[Records drawn from a dataset]
*** Begin section ***

EX_glcn_e10.0-EX_tyr__L_e15.0Context_Model (extrevaro/e-merlin), a genome-scale metabolic model of Escherichia coli str. K-12 substr. MG1655: subsystems with one or two reactions
The model file names no subsystems; reactions are grouped by the subsystem or pathway that their identifiers have in BiGG, VMH, KEGG or MetaCyc.

1. E. coli biomass objective function (iJO1366) - WT - with 53.95 GAM estimate
   0.000223 10-Formyltetrahydrofolate [cytosol] + 0.000223 2-Demethylmenaquinol 8 [cytosol] + 2.5e-05 [2Fe-2S] iron-sulfur cluster [cytosol] + 0.000248 [4Fe-4S] iron-sulfur cluster [cytosol] + 0.000223 5-Methyltetrahydrofolate [cytosol] + 0.000279 Acetyl-CoA [cytosol] + 0.000223 Adenosylcobalamin [cytosol] + 0.499149 L-Alanine [cytosol] + 0.000223 S-Adenosyl-L-methionine [cytosol] + 0.28742 L-Arginine [cytosol] + 0.234232 L-Asparagine [cytosol] + 0.234232 L-Aspartate [cytosol] + 54.12 ATP C10H12N5O13P3 [cytosol] + 0.000116 Bis-molybdopterin guanine dinucleotide [cytosol] + 2e-06 Biotin [cytosol] + 0.004952 Calcium [cytosol] + 0.000223 Chorismate [cytosol] + 0.004952 Chloride [cytosol] + 0.002944 Cardiolipin (tetrahexadecanoyl, n-C16:0) [periplasm] + 0.00229 Cardiolipin (tetrahexadec-9-enoyl, n-C16:1) [periplasm] + 0.00118 Cardiolipin (tetraoctadec-11-enoyl, n-C18:1) [periplasm] + 0.000168 Coenzyme A [cytosol] + 2.4e-05 Co2+ [cytosol] + 0.008151 Core oligosaccharide lipid A [extracellular space] + 0.129799 CTP C9H12N3O14P3 [cytosol] + 0.000674 Copper [cytosol] + 0.088988 L-Cysteine [cytosol] + 0.024805 DATP C10H12N5O12P3 [cytosol] + 0.025612 DCTP C9H12N3O13P3 [cytosol] + 0.025612 DGTP C10H12N5O13P3 [cytosol] + 0.024805 DTTP C10H13N2O14P3 [cytosol] + 0.000223 Enterochelin [cytosol] + 0.000223 Flavin adenine dinucleotide oxidized [cytosol] + 0.006388 Fe2+ [cytosol] + 0.007428 Iron (Fe3+) [cytosol] + 0.255712 L-Glutamine [cytosol] + 0.255712 L-Glutamate [cytosol] + 0.595297 Glycine [cytosol] + 0.154187 Glycogen C6H10O5 [cytosol] + 0.000223 Reduced glutathione [cytosol] + 0.209121 GTP C10H12N5O14P3 [cytosol] + 48.7529 H2O [cytosol] + 0.000223 Heme O C49H56FeN4O5 [cytosol] + 0.092056 L-Histidine [cytosol] + 0.282306 L-Isoleucine [cytosol] + 0.18569 Potassium [cytosol] + 0.437778 L-Leucine [cytosol] + 3e-06 Lipoate (protein bound) [cytosol] + 0.333448 L-Lysine [cytosol] + 3.1e-05 Malonyl CoA C24H33N7O19P3S [cytosol] + 0.149336 L-Methionine [cytosol] + 0.008253 Magnesium [cytosol] + 0.000223 5,10-Methylenetetrahydrofolate [cytosol] + 0.000658 Manganese [cytosol] + 7e-06 Molybdate [cytosol] + 7e-06 Molybdopterin cytosine dinucleotide [cytosol] + 7e-06 Molybdopterin guanine dinucleotide [cytosol] + 0.000223 Menaquinol 8 [cytosol] + 0.001345 Two linked disacharide tripeptide murein units (uncrosslinked, middle of chain) [periplasm] + 0.000605 Two disacharide linked murein units, tripeptide crosslinked tetrapeptide (A2pm->D-ala) (middle of chain) [periplasm] + 0.005381 Two linked disacharide tetrapeptide murein units (uncrosslinked, middle of chain) [periplasm] + 0.005448 Two disacharide linked murein units, tetrapeptide corsslinked tetrapeptide (A2pm->D-ala) (middle of chain) [periplasm] + 0.000673 Three disacharide linked murein units (tetrapeptide crosslinked tetrapeptide (A2pm->D-ala) & tetrapeptide corsslinked tetrapeptide (A2pm->D-ala)) (middle of chain) [periplasm] + 0.001787 Nicotinamide adenine dinucleotide [cytosol] + 4.5e-05 Nicotinamide adenine dinucleotide - reduced [cytosol] + 0.000112 Nicotinamide adenine dinucleotide phosphate [cytosol] + 0.000335 Nicotinamide adenine dinucleotide phosphate - reduced [cytosol] + 0.012379 Ammonium [cytosol] + 0.000307 Nickel [cytosol] + 0.012366 Phosphatidylethanolamine (dihexadecanoyl, n-C16:0) [cytosol] + 0.031798 Phosphatidylethanolamine (dihexadecanoyl, n-C16:0) [periplasm] + 0.009618 Phosphatidylethanolamine (dihexadec-9enoyl, n-C16:1) [cytosol] + 0.024732 Phosphatidylethanolamine (dihexadec-9enoyl, n-C16:1) [periplasm] + 0.004957 Phosphatidylethanolamine (dioctadec-11-enoyl, n-C18:1) [cytosol] + 0.012747 Phosphatidylethanolamine (dioctadec-11-enoyl, n-C18:1) [periplasm] + 0.005707 Phosphatidylglycerol (dihexadecanoyl, n-C16:0) [cytosol] + 0.004892 Phosphatidylglycerol (dihexadecanoyl, n-C16:0) [periplasm] + 0.004439 Phosphatidylglycerol (dihexadec-9-enoyl, n-C16:1) [cytosol] + 0.003805 Phosphatidylglycerol (dihexadec-9-enoyl, n-C16:1) [periplasm] + 0.002288 Phosphatidylglycerol (dioctadec-11-enoyl, n-C18:1) [cytosol] + 0.001961 Phosphatidylglycerol (dioctadec-11-enoyl, n-C18:1) [periplasm] + 0.180021 L-Phenylalanine [cytosol] + 0.000223 Protoheme C34H30FeN4O4 [cytosol] + 0.214798 L-Proline [cytosol] + 0.03327 Putrescine [cytosol] + 0.000223 Pyridoxal 5'-phosphate [cytosol] + 0.000223 Ubiquinol-8 [cytosol] + 0.000223 Riboflavin C17H20N4O6 [cytosol] + 0.209684 L-Serine [cytosol] + 0.000223 Siroheme C42H36FeN4O16 [cytosol] + 0.004126 Sulfate [cytosol] + 0.006744 Spermidine [cytosol] + 9.8e-05 Succinyl-CoA [cytosol] + 0.000223 5,6,7,8-Tetrahydrofolate [cytosol] + 0.000223 Thiamine diphosphate [cytosol] + 0.246506 L-Threonine [cytosol] + 0.055234 L-Tryptophan [cytosol] + 0.133993 L-Tyrosine [cytosol] + 5.5e-05 Undecaprenyl diphosphate [cytosol] + 0.140101 UTP C9H11N2O15P3 [cytosol] + 0.411184 L-Valine [cytosol] + 0.000324 Zinc [cytosol] -> 53.95 ADP C10H12N5O10P2 [cytosol] + 53.95 H+ [cytosol] + 53.9459 Phosphate [cytosol] + 0.749831 Diphosphate [cytosol]
2. ATP maintenance requirement, EC 3.6.1.15, 3.6.1.3, 3.6.1.5
   ATP C10H12N5O13P3 + H2O -> ADP C10H12N5O10P2 + H+ + Phosphate  (cytosol)
Subsystem: Biomass and maintenance functions

1. Aldose reductase (methylglyoxal), EC 1.1.1, 1.1.1.-
   H+ + Methylglyoxal + Nicotinamide adenine dinucleotide phosphate - reduced -> Acetol cytosol + Nicotinamide adenine dinucleotide phosphate  (cytosol)
   Genes: dkgB or yeaE or gpr or dkgA
Subsystem: Methylglyoxal Metabolism

1. Glutamine synthetase, EC 6.3.1.2
   ATP C10H12N5O13P3 + L-Glutamate + Ammonium -> ADP C10H12N5O10P2 + L-Glutamine + H+ + Phosphate  (cytosol)
   Genes: puuA or glnA
2. Glutamate dehydrogenase (NADP), EC 1.4.1.13, 1.4.1.3, 1.4.1.4
   L-Glutamate + H2O + Nicotinamide adenine dinucleotide phosphate <-> 2-Oxoglutarate + H+ + Nicotinamide adenine dinucleotide phosphate - reduced + Ammonium  (cytosol)
   Genes: gdhA
Subsystem: Glutamate metabolism

1. HCO3 equilibration reaction, EC 4.2.1.1
   CO2 + H2O <-> H+ + Bicarbonate  (cytosol)
   Genes: can or cynT
Subsystem: Butanoate metabolism

1. Malic enzyme (NADP), EC 1.1.1.40
   L-Malate + Nicotinamide adenine dinucleotide phosphate -> CO2 + Nicotinamide adenine dinucleotide phosphate - reduced + Pyruvate  (cytosol)
   Genes: maeB
2. Phosphoenolpyruvate carboxykinase, EC 4.1.1.49
   ATP C10H12N5O13P3 + Oxaloacetate -> ADP C10H12N5O10P2 + CO2 + Phosphoenolpyruvate  (cytosol)
   Genes: pck
Subsystem: Anaplerotic Reactions
5-aminoimidazole ribonucleotide biosynthesis I in an organism or community that the file does not name
Subsystem of C_beijerinckii_791 (DriesClose/Validation-PaRMMoSaHN), a genome-scale metabolic model of an organism or community that the file does not name. It holds 5 reactions and 5 genes.

- H2O + L-Glutamine + PRPP → PPi + H+ + L-Glutamate + 5-Phosphoribosylamine in the cytosol. 5-phosphoribosylamine:diphosphate phospho-alpha-D-ribosyltransferase (glutamate-amidating) (EC 2.4.2.14), encoded by HFBJIN_05725.
- ATP + Glycine + 5-Phosphoribosylamine → Phosphate + H+ + ADP + GAR in the cytosol. 5-Phospho-D-ribosylamine:glycine ligase (ADP-forming) (EC 6.3.4.13, 6.3.1.3), encoded by HFBJIN_05745.
- 10-Formyltetrahydrofolate + GAR ⇌ H+ + Tetrahydrofolate + N-Formyl-GAR in the cytosol. 10-Formyltetrahydrofolate:5'-phosphoribosylglycinamide formyltransferase (EC 2.1.2.2), encoded by HFBJIN_05735.
- H2O + ATP + L-Glutamine + N-Formyl-GAR → Phosphate + H+ + ADP + L-Glutamate + 5'-Phosphoribosylformylglycinamidine in the cytosol. 5'-Phosphoribosylformylglycinamide:L-glutamine amido-ligase (ADP-forming) (EC 6.3.5.3), encoded by HFBJIN_05710.
- ATP + 5'-Phosphoribosylformylglycinamidine → Phosphate + H+ + ADP + AIR in the cytosol. 2-(Formamido)-N1-(5-phosphoribosyl)acetamidine cyclo-ligase (ADP-forming) (EC 6.3.3.1), encoded by HFBJIN_05730.

Genes: HFBJIN_05725, HFBJIN_05745, HFBJIN_05730, HFBJIN_05735, HFBJIN_05710
De Novo Triacylglycerol Biosynthesis TG(22:0/20:4(8Z,11Z,14Z,17Z)/20:4(5Z,8Z,11Z,14Z)) (PW136028)

Organism: Mus musculus
Category: Metabolic
Propagated by homology from PW020871

Reactions among these elements:
1. Dihydroxyacetone phosphate + NADH => Glycerol 3-phosphate + NAD; enzyme: Glycerol-3-phosphate dehydrogenase [NAD(+)], cytoplasmic (Gpd1)
2. Docosanoyl-CoA + Glycerol 3-phosphate => Coenzyme A + LysoPA(22:0/0:0); enzyme: Glycerol-3-phosphate acyltransferase (Gpam)
3. LysoPA(22:0/0:0) + Eicosatetraenoyl-CoA => Coenzyme A + PA(22:0/20:4(8Z,11Z,14Z,17Z)); enzyme: 1-Acyl-sn-glycerol-3-phosphate acyltransferase
4. PA(22:0/20:4(8Z,11Z,14Z,17Z)) + Water => DG(22:0/20:4(8Z,11Z,14Z,17Z)/0:0) + Phosphate; enzyme: Phosphatidate phosphatase
5. DG(22:0/20:4(8Z,11Z,14Z,17Z)/0:0) + Arachidonyl-CoA => TG(22:0/20:4(8Z,11Z,14Z,17Z)/20:4(5Z,8Z,11Z,14Z)) + Coenzyme A; enzyme: Diacylglycerol O-acyltransferase

Proteins:
Glycerol-3-phosphate dehydrogenase [NAD(+)], cytoplasmic (Gpd1, P13707)

Metabolites:
Arachidonyl-CoA; Coenzyme A; DG(22:0/20:4(8Z,11Z,14Z,17Z)/0:0); Dihydroxyacetone phosphate; Docosanoyl-CoA; Eicosatetraenoyl-CoA; Glycerol 3-phosphate; Hydrogen Ion; LysoPA(22:0/0:0); NAD; NADH; PA(22:0/20:4(8Z,11Z,14Z,17Z)); Phosphate; TG(22:0/20:4(8Z,11Z,14Z,17Z)/20:4(5Z,8Z,11Z,14Z)); Water

Description:
A triglyceride (TG, triacylglycerol, TAG, or triacylglyceride) is an ester derived from glycerol and three fatty acids. Triglycerides are the main constituents of body fat in humans and other animals, as well as vegetable fat. They are also present in the blood to enable the bidirectional transference of adipose fat and blood glucose from the liver, and are a major component of human skin oils. (Wikipedia) De novo biosynthesis of triglycerides is also known as the phosphatidic acid pathway, and it is mainly associated with the liver and adipose tissue. All membrane-localized enzymes are coloured dark green in the image. First, dihydroxyacetone phosphate (or glycerone phosphate) from glycolysis is used by the cytosolic enzyme glycerol-3-phosphate dehydrogenase [NAD(+)] to synthesize sn-glycerol 3-phosphate. Second, the mitochondrial outer membrane enzyme glycerol-3-phosphate acyltransferase esterifies an acyl-group to the sn-1 position of sn-glycerol 3-phosphate to form 1-acyl-sn-glycerol 3-phosphate (lysophosphatidic acid or LPA). The next three steps are localized to the endoplasmic reticulum membrane. The enzyme 1-acyl-sn-glycerol-3-phosphate acyltransferase converts LPA into phosphatidic acid (1,2-diacyl-sn-glycerol 3-phosphate) by esterifying an acyl-group to the sn-2 position of the glycerol backbone. Next, magnesium-dependent phosphatidate phosphatase catalyzes the conversion of phosphatidic acid into diacylglycerol. Last, the enzyme diacylglycerol O-acyltransferase synthesizes triacylglycerol from diacylglycerol and a fatty acyl-CoA.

*** End section ***

**Exercise requirements**: In the entries above, find the line with "- ATP + 5'-Phosphoribosylformylglycinamidine" and the line with "HFBJIN_05730, HFBJIN_05735, HFBJIN_05710", then set down exactly those two and every line between them, nothing else.

**Written solution**:
- ATP + 5'-Phosphoribosylformylglycinamidine → Phosphate + H+ + ADP + AIR in the cytosol. 2-(Formamido)-N1-(5-phosphoribosyl)acetamidine cyclo-ligase (ADP-forming) (EC 6.3.3.1), encoded by HFBJIN_05730.

Genes: HFBJIN_05725, HFBJIN_05745, HFBJIN_05730, HFBJIN_05735, HFBJIN_05710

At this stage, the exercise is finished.